Pennsylvania U.S. Sen. Bob Casey called the Trump administration’s policy of separating undocumented migrant children from their parents at the U.S.-Mexico border “an insult to our values” during a Tuesday morning press call.
“This policy, in my opinion, is straight from the pit of hell. It’s disgusting, it’s outrageous, cruel, (and) inhumane,” he said.
Since May, the Trump administration has pursued a “zero-tolerance” policy toward undocumented immigrants. All adults who cross the border without documentation are liable for criminal prosecution, while children are being placed in the care of the Office of Refugee Resettlement, a division of the Department of Health and Human Services.
Casey, who is up for re-election this year, said separating children from their families poses a grave health risk. He went on to quote statements from the American Academy of Pediatrics and the Children’s Hospital of Philadelphia warning of developmental dangers to children taken from their families.
He suggested that President Donald Trump’s administration and U.S. Attorney General Jeff Sessions could end the policy whenever they chose.
“I believe they’re doing this somehow to put in place a deterrent policy. To somehow … punish the parent by punishing the child and the parent,” he said. “It’s reprehensible. It is outrageous.”
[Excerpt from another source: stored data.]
Transcription factor: AHRR (aryl hydrocarbon receptor repressor)
Species: Homo sapiens
Database: ChEA3 tissue library, skin
Content: genes co-expressed with the factor in samples of this tissue

Co-expressed genes (300):
KANK2 RASA3 NFATC4 MAP3K12 TGFB1I1 MTSS2 TBX2 VASN EVC CLEC11A ALDH3B1 TBX3 CNTNAP1 CACNA1C SYDE1 HIC1 EXT1 TRIOBP PARVA CD248 UAP1L1 CITED2 DMPK ZCCHC24 ARMC9
TNS2 TWIST2 ZHX3 CLIP3 SCARF2 MXRA8 MRGPRF FBLN5 ANXA6 TRAM2 MRC2 CTD-2228K2.1 DAB2 ZBTB47 NUMBL CPXM2 ATP8B2 ADGRA2 LZTS2 SGSH PIP5K1C CSF1 PKN1 PCOLCE ALPK2
TNS3 EFEMP2 KCTD10 THY1 GPSM1 NAGLU CD99 P3H3 MEIS3 EVA1B RIN3 RAB3IL1 PCDH18 EMILIN1 CUEDC1 MYO1C DDR2 CREB3L1 EHD2 DAAM2 SLC39A13 MYLK CAPN5 STING1 ADAM33
GREM1 MTCL1 ENG TMEM119 LOXL1 APBB1 CYB5R3 FAM20C ADAMTS2 LAMB2 ANPEP AC008522.1 B3GNT9 TNFSF12 ATP10A SMPD1 TRIO SSTR1 FLOT1 IGFBP4 MASP1 PCDHGA12 BRI3 PDZRN3 IFFO1
AEBP1 DENND2B CTIF CTSA KIF7 FMN2 PLOD3 PCDHGB5 BAHCC1 RGMB FBXL7 TSPAN4 CHPF2 C1orf216 MICAL1 DIRAS1 LIMK1 CERCAM MVP MXD4 MGAT1 CCDC71L SLC27A1 ARHGEF25 MAN2B2
TMEM240 SPEG COL6A2 MAP1A COL6A3 PRKCA MYO9B PDGFRA CCBE1 DIP2C FARP1 RECK ATP6V0CP3 MGRN1 CCN1 MMP2 COLEC12 CLIP2 CEMIP PAMR1 RAB11FIP5 NRP1 OSBPL5 MYADM MAGED1
DSEL RCN3 FKBP10 RTL8C PCDHGC3 ADM LBH MKX PLEKHO1 COL6A1 RIPOR1 MAB21L1 COL1A2 DCLK2 BBS5 LAYN SYNJ2 SEPTIN11 GPR176 SELENOM SNX8 ANXA5 NAV2 LRP1 DENND5A
DRAM1 GYPC SORBS3 FBLN2 TCIRG1 SLC16A3 S1PR3 TLN1 AFAP1 PRR16 PLEKHA4 ADAMTS1 EMP3 RAB11FIP3 NAV1 MED15 PCDHGB7 ABL1 EMILIN2 CBX6 PDE4A MLLT1 ST3GAL2 PDGFRB PDLIM7
NCKAP5L NHERF2 TIMP2 CALHM2 BCAR1 NFIC FLNC WNT5A ATP2B4 THRA RBPMS SCAMP4 CAVIN1 PLIN3 HPS1 PLXND1 STC2 ARHGAP17 TPGS1 FLCN PPP1R12C NFASC CAVIN3 PRRX2 LMO7
RPS6KA2 CRTC1 MECP2 OAF ZC3H7B CDH11 TSPAN5 NID2 HOXA11 SEC24D IDUA SMARCC2 ZYX MYL9 S100A4 ADD1 MTCL2 CD99L2 ANXA11 AMPD2 SAMD11P1 LTBP3 AMOTL2 INPPL1 DKK3
BACE1 CDC42EP3 POFUT2 SSH1 COL12A1 SRPX DMWD GRK5 HABP4 KIAA1614 PLBD2 SSC5D USP35 TSHZ1 INF2 PAM PLEKHO2 LPAR1 KIRREL3 RUSC2 SECTM1 ARHGEF17 LRP3 FOXF2 GLIS2
LMOD1 SAPCD2P3 SPHK2 LPIN2 COL1A1 TECPR1 TBC1D17 LOXL2 FZD2 C14orf132 VAT1 CUL7 LOX MEGF8 ATOH8 GRIK2 PI4KA TMEM47 LMF2 NID1 SFXN3 ADCY6 BAG2 IRAG1 FBLN1
# dopamine receptor signaling pathway (GO:0007212)

Organism: Drosophila melanogaster
Source: FlyEnrichr library GO Biological Process GeneRIF Predicted zscore
Set type: genes predicted for the term from their co-expression with genes already linked to it

Genes (79):
jing, Mrtf, rg, Wnt5, dally, ewg, Pka-C1, elB, CHES-1-like, CenG1A, 2mit, pum, wdb, Toll-7, ths, kug, PlexB, grh, fs(1)h, drl, Dys, Met, N, Dad, CadN,
Ptp10D, Ten-a, chn, AGO1, Nrg, toy, S6kII, Mef2, rut, Sema1a, spen, PDZ-GEF, dlg1, RhoGAPp190, Fak, tara, pan, trn, Nrx-IV, kn, ey, Nf1, Tollo, bchs, Sxl,
ab, bun, Sema2b, Fas3, Cirl, Eip75B, TBPH, klar, zfh2, vn, Psi, Eph, chinmo, emc, elav, Rbfox1, sd, 18w, Pcf11, wnd, ft, Lar, nkd, heph, noc,
Lrrk, beta-Spec, EcR, DCP2
Gene set: PMC2391069__F1
Species: Homo sapiens
Database: Harmonizome dataset PFOCR Pathway Figure Associations 2023
Description: Overindulgence and metabolic syndrome: is FoxO1 a missing link? (Pathway Figure Optical Character Recognition, )
Study: PMC2391069
Link: https://pfocr.wikipathways.org/figures/PMC2391069__F1.html
Set type: pathway

Genes (7):
- APOB (apolipoprotein B)
- DGAT1 (diacylglycerol O-acyltransferase 1)
- DGAT2 (diacylglycerol O-acyltransferase 2)
- FOXO1 (forkhead box O1)
- PDK1 (pyruvate dehydrogenase kinase 1)
- PDK2 (pyruvate dehydrogenase kinase 2)
- TG (thyroglobulin)
Disease: Oxyphilic Adenoma
Species: Homo sapiens
Database: DisGeNET, all sources
UMLS: C1510502
Class: Neoplastic Process

Score 0.3 or more (2):
- KRT7 (keratin 7)
- PVALB (parvalbumin)

Score 0.1 to 0.3 (1):
MT-ND6

Score below 0.1, mostly text-mined (111):
- CLDN8 (claudin 8)
- CDH16 (cadherin 16)
- CLDN7 (claudin 7)
- KIT (KIT proto-oncogene, receptor tyrosine kinase)
- S100A1 (S100 calcium binding protein A1)
- TP53 (tumor protein p53)
- VIM (vimentin)
- TFEB (transcription factor EB)
- MIR200B (microRNA 200b)
- MIR210 (microRNA 210)
- MIR221 (microRNA 221)
- MIR498 (microRNA 498)
- SLC25A5 (solute carrier family 25 member 5)
- CCND1 (cyclin D1)
- BRAF (B-Raf proto-oncogene, serine/threonine kinase)
- CASP3 (caspase 3)
- CAV1 (caveolin 1)
- CD9 (CD9 molecule)
- CD44 (CD44 molecule (IN blood group))
- CDH1 (cadherin 1)
- CDR2 (cerebellar degeneration related protein 2)
- DES (desmin)
- ESR1 (estrogen receptor 1)
- FGFR1 (fibroblast growth factor receptor 1)
- FOLH1 (folate hydrolase 1)
- GAS6 (growth arrest specific 6)
- GATA3 (GATA binding protein 3)
- NR3C1 (nuclear receptor subfamily 3 group C member 1)
- HCK (HCK proto-oncogene, Src family tyrosine kinase)
- HMMR (hyaluronan mediated motility receptor)
- HOXA9 (homeobox A9)
- IGF1 (insulin like growth factor 1)
- IGFBP3 (insulin like growth factor binding protein 3)
- IGFBP5 (insulin like growth factor binding protein 5)
- CD82 (CD82 molecule)
- LDHA (lactate dehydrogenase A)
- MCM2 (minichromosome maintenance complex component 2)
- KITLG (KIT ligand)
- MITF (melanocyte inducing transcription factor)
- MSMB (microseminoprotein beta)
- MST1 (macrophage stimulating 1)
- PAX2 (paired box 2)
- POLR2A (RNA polymerase II subunit A)
- POMC (proopiomelanocortin)
- PRKCA (protein kinase C alpha)
- PRKCB (protein kinase C beta)
- PRL (prolactin)
- KLK7 (kallikrein related peptidase 7)
- PRSS8 (serine protease 8)
- PTGS2 (prostaglandin-endoperoxide synthase 2)
- BRD2 (bromodomain containing 2)
- SAG (S-antigen visual arrestin)
- SLC2A1 (solute carrier family 2 member 1)
- SLC2A2 (solute carrier family 2 member 2)
- SLC2A4 (solute carrier family 2 member 4)
- SOX10 (SRY-box transcription factor 10)
- TFE3 (transcription factor binding to IGHM enhancer 3)
- TSHR (thyroid stimulating hormone receptor)
- VCAM1 (vascular cell adhesion molecule 1)
- VHL (von Hippel-Lindau tumor suppressor)
- BSND (barttin CLCNK type accessory subunit beta)
- H4C9 (H4 clustered histone 9)
- H4C1 (H4 clustered histone 1)
- H4C4 (H4 clustered histone 4)
- H4C6 (H4 clustered histone 6)
- H4C12 (H4 clustered histone 12)
- H4C11 (H4 clustered histone 11)
- H4C3 (H4 clustered histone 3)
- H4C8 (H4 clustered histone 8)
- H4C2 (H4 clustered histone 2)
- H4C5 (H4 clustered histone 5)
- H4C13 (H4 clustered histone 13)
- H4C14 (H4 clustered histone 14)
- AP1M2 (adaptor related protein complex 1 subunit mu 2)
- WDHD1 (WD repeat and HMG-box DNA binding protein 1)
- RASSF1 (Ras association domain family member 1)
- PPRC1 (PPARG related coactivator 1)
- HYAL4 (hyaluronidase 4)
- AMACR (alpha-methylacyl-CoA racemase)
- SCG3 (secretogranin III)
- BHD
- KRT20 (keratin 20)
- LMO3 (LIM domain only 3)
- REXO1 (RNA exonuclease 1 homolog)
- FNIP2 (folliculin interacting protein 2)
- DERL1 (derlin 1)
- CDC73 (cell division cycle 73)
- TMPRSS13 (transmembrane serine protease 13)
- AKT1S1 (AKT1 substrate 1)
- LMLN (leishmanolysin like peptidase)
- FNIP1 (folliculin interacting protein 1)
- EGLN2 (egl-9 family hypoxia inducible factor 2)
- PRRT2 (proline rich transmembrane protein 2)
- MAL2 (mal, T cell differentiation protein 2)
- H4C16 (H4 histone 16)
- ZFP42 (ZFP42 zinc finger protein)
- PROM2 (prominin 2)
- FLCN (folliculin)
- LIAT1 (ligand of ATE1)
- MIR10B (microRNA 10b)
- MIR126 (microRNA 126)
- MIR139 (microRNA 139)
- MIR141 (microRNA 141)
- MIR155 (microRNA 155)
- MIR183 (microRNA 183)
- MIR200C (microRNA 200c)
- MIR205 (microRNA 205)
- MIR21 (microRNA 21)
- MIR222 (microRNA 222)
- MIR31 (microRNA 31)
- H4C15 (H4 clustered histone 15)
Organism: Homo sapiens
Source: Harmonizome dataset GO Molecular Function Annotations
Set type: molecular function
Association: gene-molecular function associations from curated gene annotations
Measurement: association by literature curation

Genes (22):
CDC37, CDC42, DAB2IP, DIXDC1, DUSP19, MAP2K1, MAP2K4, MAP2K7, MAP3K11, MAP4K2, MAPK1, MAPK8IP1, MAPK8IP3, MAPK9, MARVELD3, PPEF2, SASH1, STK38, TCF3, TGFBR2, TRAF2, TRAF6

Set: mitogen-activated protein kinase kinase kinase binding
Interacting selectively and non-covalently with a mitogen-activated protein kinase kinase kinase, any protein that can phosphorylate a MAP kinase kinase. (Gene Ontology, GO_0031435)
Link: http://amigo.geneontology.org/amigo/term/GO:0031435
Organism: Mus musculus (genes given as human orthologs)
Source: Harmonizome dataset MPO Gene-Phenotype Associations
Set type: phenotype
Association: gene-phenotype associations from phenotyping studies of knockout mice
Measurement: association by various assays depending on phenotype

Genes (17):
PTRH2 PBX1 CTNNBIP1 FRAS1 POU3F3 FOXD1 TCF21 CBS IGF2BP1 WNT11 BCL2 NF1 WNT9B GNAS RSPO2 PEX5 WNT4

Gene list: delayed kidney development
late onset of the induction and/or differentiation of the kidney (Mammalian Phenotype Ontology, MP_0000528)
Link: http://www.informatics.jax.org/searches/Phat.cgi?id=MP:0000528
# hepatic steatosis

Organism: Homo sapiens
Source: Harmonizome dataset HPO Gene-Disease Associations
Set type: phenotype
Association: gene-phenotype associations by mapping disease genes to disease phenotypes
Measurement: association by data aggregation

The presence of steatosis in the liver. (Human Phenotype Ontology, HP_0001397)

Genes (60):
- ABHD5 (abhydrolase domain containing 5, lysophosphatidic acid acyltransferase)
- ACAD9 (acyl-CoA dehydrogenase family member 9)
- ACADM (acyl-CoA dehydrogenase medium chain)
- ACADVL (acyl-CoA dehydrogenase very long chain)
- ACOX1 (acyl-CoA oxidase 1)
- ADK (adenosine kinase)
- AGPAT2 (1-acylglycerol-3-phosphate O-acyltransferase 2)
- AKT2 (AKT serine/threonine kinase 2)
- ALDOB (aldolase, fructose-bisphosphate B)
- ALMS1 (ALMS1 centrosome and basal body associated protein)
- BCS1L (BCS1 ubiquinol-cytochrome c reductase complex chaperone)
- BSCL2 (BSCL2 lipid droplet biogenesis associated, seipin)
- CAV1 (caveolin 1)
- CAVIN1 (caveolae associated protein 1)
- CBS (cystathionine beta-synthase)
- CIDEC (cell death inducing DFFA like effector c)
- COG6 (component of oligomeric golgi complex 6)
- COX15 (cytochrome c oxidase assembly factor COX15)
- CPT1A (carnitine palmitoyltransferase 1A)
- CPT2 (carnitine palmitoyltransferase 2)
- DGUOK (deoxyguanosine kinase)
- DNAJC19 (DnaJ heat shock protein family (Hsp40) member C19)
- EARS2 (glutamyl-tRNA synthetase 2, mitochondrial)
- ETFA (electron transfer flavoprotein subunit alpha)
- ETFB (electron transfer flavoprotein subunit beta)
- ETFDH (electron transfer flavoprotein dehydrogenase)
- FOS (Fos proto-oncogene, AP-1 transcription factor subunit)
- GABRD (gamma-aminobutyric acid type A receptor subunit delta)
- GPD1 (glycerol-3-phosphate dehydrogenase 1)
- HADH (hydroxyacyl-CoA dehydrogenase)
- HFE (homeostatic iron regulator)
- HNF1B (HNF1 homeobox B)
- HSD17B4 (hydroxysteroid 17-beta dehydrogenase 4)
- KCNAB2 (potassium voltage-gated channel subfamily A regulatory beta subunit 2)
- LIPE (lipase E, hormone sensitive type)
- LMNA (lamin A/C)
- LMNB2 (lamin B2)
- LRPPRC (leucine rich pentatricopeptide repeat containing)
- LYRM4 (LYR motif containing 4)
- MCCC1 (methylcrotonyl-CoA carboxylase subunit 1)
- MPV17 (mitochondrial inner membrane protein MPV17)
- MRPL44 (mitochondrial ribosomal protein L44)
- PCK1 (phosphoenolpyruvate carboxykinase 1)
- PCK2 (phosphoenolpyruvate carboxykinase 2, mitochondrial)
- PGM1 (phosphoglucomutase 1)
- PLIN1 (perilipin 1)
- PMM2 (phosphomannomutase 2)
- PNPLA2 (patatin like domain 2, triacylglycerol lipase)
- POLD1 (DNA polymerase delta 1, catalytic subunit)
- POLG (DNA polymerase gamma, catalytic subunit)
- PPARG (peroxisome proliferator activated receptor gamma)
- PPP1R3A (protein phosphatase 1 regulatory subunit 3A)
- PRDM16 (PR/SET domain 16)
- SKI (SKI proto-oncogene)
- SLC22A5 (solute carrier family 22 member 5)
- SLC25A13 (solute carrier family 25 member 13)
- SLC40A1 (solute carrier family 40 member 1)
- TARS2 (threonyl-tRNA synthetase 2, mitochondrial)
- TRMU (tRNA mitochondrial 2-thiouridylase)
- UROD (uroporphyrinogen decarboxylase)

Link: http://compbio.charite.de/hpoweb/showterm?id=HP:0001397
Organism: Drosophila melanogaster
Source: Gene Ontology annotations
Aspect: molecular function
Evidence codes: IBA biological aspect of ancestor; IDA direct assay; IEA electronic annotation; IGI genetic interaction; IKR key residues; IMP mutant phenotype; IPI physical interaction; ISM sequence model; ISS sequence or structural similarity; NAS non-traceable author statement; TAS traceable author statement

Genes annotated directly (44):
- ArfGAP1: enables, IGI with Arf1 PMID:24707047; IEA; IBA; ISM PMID:12618308
- ArfGAP3: enables, IEA; ISM PMID:12618308
- Asap (ArfGAP with SH3 domain, ankyrin repeat and PH domain): enables, IEA; IBA; ISM PMID:12618308
- BHD (Birt-Hogg-Dube): contributes to, IBA | enables, IEA
- CenB1A (Centaurin beta 1A): enables, IEA; IBA; ISM PMID:12618308
- CenG1A (Centaurin gamma 1A): enables, IMP PMID:24845618; IEA; IBA; ISM PMID:12618308
- CG16896 (uncharacterized protein): enables, ISS
- CG34408 (uncharacterized protein): enables, IEA; IBA
- CG7742 (uncharacterized protein): enables, ISS
- CG8243 (uncharacterized protein): enables, IEA; IBA; ISM PMID:12618308
- conu (conundrum): enables, IDA PMID:23468526; IBA
- cv-c (crossveinless c): enables, IGI with Rac1, Rac2, Rho1 PMID:15843408; IMP PMID:17021037; IBA; IEA
- Dhit (Double hit): enables, IDA PMID:24560274; IBA
- drongo (drongo): enables, IEA; ISM PMID:12618308
- Evi5 (Ecotropic viral integration site 5): enables, IDA PMID:22778279; IPI with Rab11 PMID:22778279; IBA; IEA
- gig (gigas): enables, IDA PMID:12771962; IEA; IBA
- Git (G protein-coupled receptor kinase interacting ArfGAP): enables, IEA; IBA; ISM PMID:12618308
- Graf: enables, IMP (happens during cellularization) PMID:33835025; IEA; IBA; ISM
- Iml1 (Increased minichromosome loss 1): enables, IEA; ISS
- loco (locomotion defects): enables, IDA PMID:15937221; IEA; IBA
- Nf1 (Neurofibromin 1): enables, IDA PMID:9115203; IBA; IEA
- norpA (no receptor potential A): enables, IMP (part of phospholipase C-activating opsin-mediated signaling pathway) PMID:18184564
- Nprl2 (Nitrogen permease regulator-like 2): contributes to, IBA
- Orc6 (Origin recognition complex subunit 6): enables, IDA (has input pnut) PMID:18987337
- PlexA (Plexin A): enables, IDA PMID:22500634
- Rab3GAP1: enables, IEA; ISS; IBA; ISS PMID:12618308
- RacGAP84C: enables, IDA PMID:11468292; IBA
- RanGAP: enables, IDA PMID:11702947; IEA; IBA
- RapGAP1: enables, IMP PMID:15723799; IDA PMID:9356476; IEA; IBA
- RhoGAP100F: enables, ISS; IBA; ISM; IEA
- RhoGAP15B: enables, IEA; ISS; ISM PMID:12618308
- RhoGAP18B: enables, IDA PMID:17018286; IBA; IEA
- RhoGAP1A: enables, IEA; IBA
- RhoGAP68F: enables, IDA PMID:16609869; IDA PMID:22110359; IBA; IEA
- RhoGAP71E: enables, IMP PMID:27551058; ISS; IBA; IEA
- RhoGAP92B: enables, IDA PMID:21041451; IEA; IBA
- RhoGAP93B: enables, IDA PMID:15342493; TAS; ISS; IBA; 1 more
- RhoGAPp190: enables, IGI with Rho1 PMID:11672527; IBA; IEA
- Rlip (Ral interacting protein): enables, IEA; ISS
- sky (skywalker): enables, IMP PMID:21458671; ISS
- Tbc1d22 (TBC1 domain family member 22): enables, IDA (has input Rab40) PMID:34469730; ISS; IBA
- TBC1D23 (TBC1 domain family member 23): enables, ISS
- Tsc1 (Tsc1): enables, IDA PMID:12771962
- vap (vacuolar peduncle): enables, IDA PMID:10022880; IBA

Genes annotated directly: enables, IBA (10):
blow, CG10068, CG12241, CG3703, CG42450, l(2)gl, RasGAP1, raskol, RSG7, Tomosyn

Genes annotated directly: enables, IEA (4):
- pbl (pebble)
- Rabex-5 (Rabaptin-5-associated exchange factor for Rab5)
- CG8197 (uncharacterized protein)
- Rbpn-5 (Rabaptin-5)

Genes annotated directly: enables, ISS; IBA (15):
CG4041, CG42795, CG5916, CG8155, GAPcenA, GAPsec, plx, RN-tre, Sec23, Tbc1d15-17, TBC1D16, TBC1D5, TBC1d7, Tbc1d8-9, wkd

Genes annotated directly: enables, IEA; ISS; IBA (7):
CG1695, CG17883, CG5521, RhoGAP5A, rsh, tbc, Tbcd

Genes annotated directly: enables, ISS; IBA; IEA (6):
- CdGAPr
- RhoGAP102A
- RhoGAP16F
- RhoGAP19D
- RhoGAP54D
- tum (tumbleweed)

Shown not to apply (1):
- Ocrl (Oculocerebrorenal syndrome of Lowe): enables, IKR PMID:21658948

Complexes and other annotated entities (1):
- TSC1-TSC2 complex: enables, NAS PMID:11390358

GO term: GTPase activator activity
Binds to and increases the activity of a GTPase, an enzyme that catalyzes the hydrolysis of GTP.
Identifier: GO:0005096
Synonyms: GAP activity
Parent terms: is a enzyme activator activity; is a GTPase regulator activity
Organism: Bos taurus
Source: Gene Ontology annotations
Aspect: molecular function
Evidence codes: IBA biological aspect of ancestor; IEA electronic annotation

Genes annotated directly (3):
- TAP2 (transporter 2, ATP binding cassette subfamily B member): enables, IEA
- LOC618733 (transporter 2, ATP-binding cassette, sub-family B (MDR/TAP)-like): enables, IEA
- ABCB9 (ATP binding cassette subfamily B member 9): enables, IEA; IBA

Further genes annotated to more specific terms (1):
- TAP1 (transporter 1, ATP binding cassette subfamily B member)

GO term: ABC-type peptide transporter activity
Catalysis of the reaction: ATP + H2O + peptide(in) = ADP + phosphate + peptide(out). Peptides exported include alpha-hemolysin, cyclolysin, colicin V and siderophores from Gram-negative bacteria, and bacteriocin, subtilin, competence factor and pediocin from Gram-positive bacteria.
Identifier: GO:0015440
Synonyms: peptide ABC transporter
Parent terms: is a ABC-type transporter activity; is a peptide transmembrane transporter activity
Child terms with annotated genes: ABC-type peptide antigen transporter activity (3)
ckap5
Homo sapiens, Harmonizome dataset GeneRIF Biological Term Annotations

cytoskeleton associated protein 5. This gene encodes a cytoskeleton-associated protein which belongs to the TOG/XMAP215 family. The N-terminal half of this protein contains a microtubule-binding domain and the C-terminal half contains a KXGS motif for binding tubulin dimers. This protein has two distinct roles in spindle formation; it protects kinetochore microtubules from depolymerization and plays an essential role in centrosomal microtubule assembly. This protein may be necessary for the proper interaction of microtubules with the cell cortex for directional cell movement. It also plays a role in translation of the myelin basic protein (MBP) mRNA by interacting with heterogeneous nuclear ribonucleoprotein (hnRNP) A2, which associates with MBP. Alternatively spliced transcript variants encoding different isoforms have been identified. [provided by RefSeq, Aug 2011] (NCBI Entrez Gene Database, 9793)

Set type: biological term
Association: gene-biological term associations from literature-supported statements describing functions of genes
Measurement: association by literature curation

Genes (6):
CKAP5, KIF11, KPNB1, RAN, SYMPK, TPX2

Casey and the other Democrats in the Senate support Sen. Dianne Feinstein’s Keep Families Together Act, which would make it illegal to separate undocumented migrant children from their parents — except in instances where the children could be abused or trafficked, among other related exceptions.
“The Feinstein bill that Bob Casey supports would essentially codify ‘catch and release,’ where individuals who break the law and enter our country illegally would be released from custody simply because they come with a child,” wrote Lou Barletta, the Republican candidate for Casey’s Senate seat, in an email to WHYY.
The Keep Families Together Act does not specify that families should be released, but the text does state that “in general, there is a presumption that detention is not in the best interests of families and children.”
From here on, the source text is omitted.